** Opening EXTRACTED RECORDS block **

A KEGG organism pathway
Organism: Caprimulgus europaeus (Eurasian nightjar)
Only part of this genome's gene assignments is listed here.

Reaction sequence 1
1) Choline => Choline phosphate. ATP + Choline <=> ADP + Choline phosphate (R01021, EC 2.7.1.32). Catalysed by choline/ethanolamine kinase: CHKA (306725362).
2) Choline phosphate => CDP-choline. CTP + Choline phosphate <=> Diphosphate + CDP-choline (R01890, EC 2.7.7.15). Catalysed by choline-phosphate cytidylyltransferase: PCYT1B (306720351), PCYT1A (306721600).
3) CDP-choline => Phosphatidylcholine. Reaction R01321. No gene of this genome is placed on this step.

Further reactions
- Ethanolamine => Ethanolamine phosphate. ATP + Ethanolamine <=> ADP + Ethanolamine phosphate (R01468, EC 2.7.1.82). Catalysed by ethanolamine kinase: ETNK1 (306718485), ETNK2 (306729260); choline/ethanolamine kinase: CHKA.
- Choline => Acetylcholine. Acetyl-CoA + Choline <=> CoA + Acetylcholine (R01023, EC 2.3.1.6). Catalysed by choline O-acetyltransferase: CHAT (306719309).
- Choline phosphate => Choline. Choline phosphate + H2O <=> Choline + Orthophosphate (R06871, EC 3.1.3.75). Catalysed by phosphoethanolamine/phosphocholine phosphatase: PHOSPHO1 (306729138).
- Phosphatidylcholine => Phosphatidate. Phosphatidylcholine + H2O <=> Phosphatidate + Choline (R01310, EC 3.1.4.4). Catalysed by phospholipase D1/2: PLD1 (306721758); phospholipase D3/4: PLD4 (306722289).
- Phosphatidate => 1,2-Diacyl-sn-glycerol. Phosphatidate + H2O <=> 1,2-Diacyl-sn-glycerol + Orthophosphate (R02239, EC 3.1.3.4). Catalysed by phospholipid phosphatase: PLPP3 (306723320), PLPP2 (306729827), PLPP1 (306731219); phosphatidate phosphatase LPIN: LPIN2 (306716935), LPIN3 (306726410), LPIN1 (306728885); diacylglycerol diphosphate phosphatase / phosphatidate phosphatase: PLPP4 (306719362), PLPP5 (306729948).
- 1,2-Diacyl-sn-glycerol => Phosphatidate. ATP + 1,2-Diacyl-sn-glycerol <=> ADP + Phosphatidate (R02240, EC 2.7.1.107). Catalysed by diacylglycerol kinase (ATP): DGKI (306718950), DGKB (306720515), DGKD (306721099), LOC306721971 (306721971), DGKZ (306722591), DGKK (306724860), DGKE (306727184), DGKA (306730563), DGKQ (306731442), DGKH (306732589).
- Phosphatidylcholine => 1-Acyl-sn-glycero-3-phosphocholine. Phosphatidylcholine + H2O <=> 1-Acyl-sn-glycero-3-phosphocholine + Fatty acid (R01315, EC 3.1.1.4). Catalysed by secretory phospholipase A2: PLA2G12A (306717998), PLA2G12B (306719593), LOC306721459 (306721459), PLA2G10 (306725728), PLA2G1B (306726715), PLA2G3 (306726768), LOC306728110 (306728110), LOC306728145 (306728145); phospholipase B1, membrane-associated: PLB1 (306727145); cytosolic phospholipase A2: LOC306722052 (306722052), LOC306722275 (306722275), PLA2G4F (306722475), LOC306722524 (306722524), LOC306722525 (306722525), LOC306722526 (306722526), LOC306722562 (306722562), PLA2G4A (306723732).
- 1-Acyl-sn-glycero-3-phosphocholine => Phosphatidylcholine. Acyl-CoA + 1-Acyl-sn-glycero-3-phosphocholine <=> CoA + Phosphatidylcholine (R01318, EC 2.3.1.23). Catalysed by lysophospholipid acyltransferase 5: LPCAT3 (306726623).
- 1-Acyl-sn-glycero-3-phosphocholine => sn-Glycero-3-phosphocholine. 1-Acyl-sn-glycero-3-phosphocholine + H2O <=> sn-Glycero-3-phosphocholine + Fatty acid (R02746, EC 3.1.1.5). Catalysed by lysophospholipase III: PLA2G15 (306724361); phospholipase B1, membrane-associated: PLB1; lysophospholipid hydrolase: PNPLA7 (306727689), PNPLA6 (306730841).
- sn-Glycero-3-phosphocholine => sn-Glycerol 3-phosphate + Choline. sn-Glycero-3-phosphocholine + H2O <=> Choline + sn-Glycerol 3-phosphate (R01030, EC 3.1.4.2). Catalysed by glycerophosphocholine phosphodiesterase GPCPD1: GPCPD1 (306732487); glycerophosphocholine phosphodiesterase: GDPD5 (306721876).
- sn-Glycerol 3-phosphate <=> Glycerone phosphate. sn-Glycerol 3-phosphate + NAD+ <=> Glycerone phosphate + NADH + H+ (R00842, EC 1.1.1.8). Catalysed by glycerol-3-phosphate dehydrogenase (NAD+): GPD1L (306720779), LOC306722798 (306722798).
- Glycerone phosphate => Acylglycerone phosphate. Acyl-CoA + Glycerone phosphate <=> CoA + Acylglycerone phosphate (R01013, EC 2.3.1.42). Catalysed by glyceronephosphate O-acyltransferase: GNPAT (306730550).
- 1-Acyl-sn-glycerol 3-phosphate => Phosphatidate. Phosphatidate + CoA <=> 1-Acyl-sn-glycerol 3-phosphate + Acyl-CoA (R02241, EC 2.3.1.51). Catalysed by lysocardiolipin and lysophospholipid acyltransferase: LCLAT1 (306732314); lysophosphatidic acid acyltransferase / lysophosphatidylinositol acyltransferase: AGPAT3 (306721895), AGPAT4 (306728510); lysophosphatidiate acyltransferase: AGPAT5 (306732372).
- CDP-glycerol => sn-Glycerol 3-phosphate. CDP-glycerol + H2O <=> CMP + sn-Glycerol 3-phosphate (R00855, EC 3.6.1.16). Catalysed by manganese-dependent ADP-ribose/CDP-alcohol diphosphatase: ADPRM (306727020).
- 2-Acyl-sn-glycero-3-phosphocholine => sn-Glycero-3-phosphocholine. 2-Acyl-sn-glycero-3-phosphocholine + H2O <=> sn-Glycero-3-phosphocholine + Fatty acid (R02747, EC 3.1.1.5). Catalysed by lysophospholipase II: LYPLA2 (306728555); phospholipase B1, membrane-associated: PLB1; lysophospholipid hydrolase: PNPLA7, PNPLA6.
- Phosphatidylethanolamine => Phosphatidate. Phosphatidylethanolamine + H2O <=> Ethanolamine + Phosphatidate (R02051, EC 3.1.4.4). Catalysed by phospholipase D1/2: PLD1; phospholipase D3/4: PLD4.
- Phosphatidylethanolamine => Ethanolamine phosphate + 1,2-Diacyl-sn-glycerol. Phosphatidylethanolamine + H2O <=> 1,2-Diacyl-sn-glycerol + Ethanolamine phosphate (R02052, EC 3.1.4.62). Catalysed by sphingomyelin synthase / ceramide phosphoethanolamine synthase / phosphatidylethanolamine phospholipase C: SGMS2 (306718059), SGMS1 (306719501); ceramide phosphoethanolamine synthase / phosphatidylethanolamine phospholipase C: SAMD8 (306719896).
- Ethanolamine phosphate => Ethanolamine. Ethanolamine phosphate + H2O <=> Ethanolamine + Orthophosphate (R06870, EC 3.1.3.75). Catalysed by phosphoethanolamine/phosphocholine phosphatase: PHOSPHO1.
- Phosphatidylethanolamine => 1-Acyl-sn-glycero-3-phosphoethanolamine. Phosphatidylethanolamine + H2O <=> 1-Acyl-sn-glycero-3-phosphoethanolamine + Fatty acid (R02053, EC 3.1.1.4). Catalysed by secretory phospholipase A2: PLA2G12A, PLA2G12B, LOC306721459, PLA2G10, PLA2G1B, PLA2G3, LOC306728110, LOC306728145; phospholipase B1, membrane-associated: PLB1; cytosolic phospholipase A2: LOC306722052, LOC306722275, PLA2G4F, LOC306722524, LOC306722525, LOC306722526, LOC306722562, PLA2G4A.
- 1-Acyl-sn-glycero-3-phosphoethanolamine => sn-Glycero-3-phosphoethanolamine. 1-Acyl-sn-glycero-3-phosphoethanolamine + H2O <=> Fatty acid + sn-Glycero-3-phosphoethanolamine (R03416, EC 3.1.1.5). Catalysed by phospholipase B1, membrane-associated: PLB1; lysophospholipid hydrolase: PNPLA7, PNPLA6.
- sn-Glycero-3-phosphoethanolamine => Ethanolamine + sn-Glycerol 3-phosphate. sn-Glycero-3-phosphoethanolamine + H2O <=> Ethanolamine + sn-Glycerol 3-phosphate (R01470, EC 3.1.4.2). Catalysed by glycerophosphocholine phosphodiesterase GPCPD1: GPCPD1; glycerophosphocholine phosphodiesterase: GDPD5.
- 1-Acyl-sn-glycero-3-phosphoethanolamine => Phosphatidylethanolamine. Phosphatidylethanolamine + CoA <=> 1-Acyl-sn-glycero-3-phosphoethanolamine + Acyl-CoA (R04480, EC 2.3.1.23). Catalysed by lysophospholipid acyltransferase 5: LPCAT3.
- 2-Acyl-sn-glycero-3-phosphoethanolamine => sn-Glycero-3-phosphoethanolamine. 2-Acyl-sn-glycero-3-phosphoethanolamine + H2O <=> Fatty acid + sn-Glycero-3-phosphoethanolamine (R03417, EC 3.1.1.5). Catalysed by lysophospholipase II: LYPLA2; phospholipase B1, membrane-associated: PLB1; lysophospholipid hydrolase: PNPLA7, PNPLA6.
- Monolysocardiolipin => Cardiolipin. Acyl-CoA + Monolysocardiolipin <=> CoA + Cardiolipin (R09037, EC 2.3.1.-). Catalysed by lysocardiolipin and lysophospholipid acyltransferase: LCLAT1.
- 1-Acylglycerophosphoinositol => 1-Phosphatidyl-D-myo-inositol. Acyl-CoA + 1-Acylglycerophosphoinositol <=> CoA + 1-Phosphatidyl-D-myo-inositol (R09034, EC 2.3.1.-). Catalysed by lysocardiolipin and lysophospholipid acyltransferase: LCLAT1; lysophosphatidic acid acyltransferase / lysophosphatidylinositol acyltransferase: AGPAT3, AGPAT4.
- 1-Acyl-sn-glycero-3-phosphoserine => Phosphatidylserine. Acyl-CoA + 1-Acyl-sn-glycero-3-phosphoserine <=> CoA + Phosphatidylserine (R09035, EC 2.3.1.-). Catalysed by lysophospholipid acyltransferase 5: LPCAT3.
- 1-Acyl-sn-glycero-3-phosphoglycerol => Phosphatidylglycerol. Acyl-CoA + 1-Acyl-sn-glycero-3-phosphoglycerol <=> CoA + Phosphatidylglycerol (R09036, EC 2.3.1.-). Catalysed by lysocardiolipin and lysophospholipid acyltransferase: LCLAT1; lysophosphatidylglycerol acyltransferase 1: LPGAT1 (306732697).

Name of this pathway: Glycerophospholipid metabolism - Caprimulgus europaeus (Eurasian nightjar)
KEGG pathway ceur00564
Class: Metabolism > Lipid metabolism

Modules complete in this genome
- Phosphatidylcholine (PC) biosynthesis, choline => PC (M00090)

** Closing EXTRACTED RECORDS block **

**EXERCISE**
Your answer should be the lines above, from the line containing "Further reactions" up to and including the line containing "- 1,2-Diacyl-sn-glycerol =>", reproduced exactly and with nothing else.

**WRITTEN RESPONSE**
Further reactions
- Ethanolamine => Ethanolamine phosphate. ATP + Ethanolamine <=> ADP + Ethanolamine phosphate (R01468, EC 2.7.1.82). Catalysed by ethanolamine kinase: ETNK1 (306718485), ETNK2 (306729260); choline/ethanolamine kinase: CHKA.
- Choline => Acetylcholine. Acetyl-CoA + Choline <=> CoA + Acetylcholine (R01023, EC 2.3.1.6). Catalysed by choline O-acetyltransferase: CHAT (306719309).
- Choline phosphate => Choline. Choline phosphate + H2O <=> Choline + Orthophosphate (R06871, EC 3.1.3.75). Catalysed by phosphoethanolamine/phosphocholine phosphatase: PHOSPHO1 (306729138).
- Phosphatidylcholine => Phosphatidate. Phosphatidylcholine + H2O <=> Phosphatidate + Choline (R01310, EC 3.1.4.4). Catalysed by phospholipase D1/2: PLD1 (306721758); phospholipase D3/4: PLD4 (306722289).
- Phosphatidate => 1,2-Diacyl-sn-glycerol. Phosphatidate + H2O <=> 1,2-Diacyl-sn-glycerol + Orthophosphate (R02239, EC 3.1.3.4). Catalysed by phospholipid phosphatase: PLPP3 (306723320), PLPP2 (306729827), PLPP1 (306731219); phosphatidate phosphatase LPIN: LPIN2 (306716935), LPIN3 (306726410), LPIN1 (306728885); diacylglycerol diphosphate phosphatase / phosphatidate phosphatase: PLPP4 (306719362), PLPP5 (306729948).
- 1,2-Diacyl-sn-glycerol => Phosphatidate. ATP + 1,2-Diacyl-sn-glycerol <=> ADP + Phosphatidate (R02240, EC 2.7.1.107). Catalysed by diacylglycerol kinase (ATP): DGKI (306718950), DGKB (306720515), DGKD (306721099), LOC306721971 (306721971), DGKZ (306722591), DGKK (306724860), DGKE (306727184), DGKA (306730563), DGKQ (306731442), DGKH (306732589).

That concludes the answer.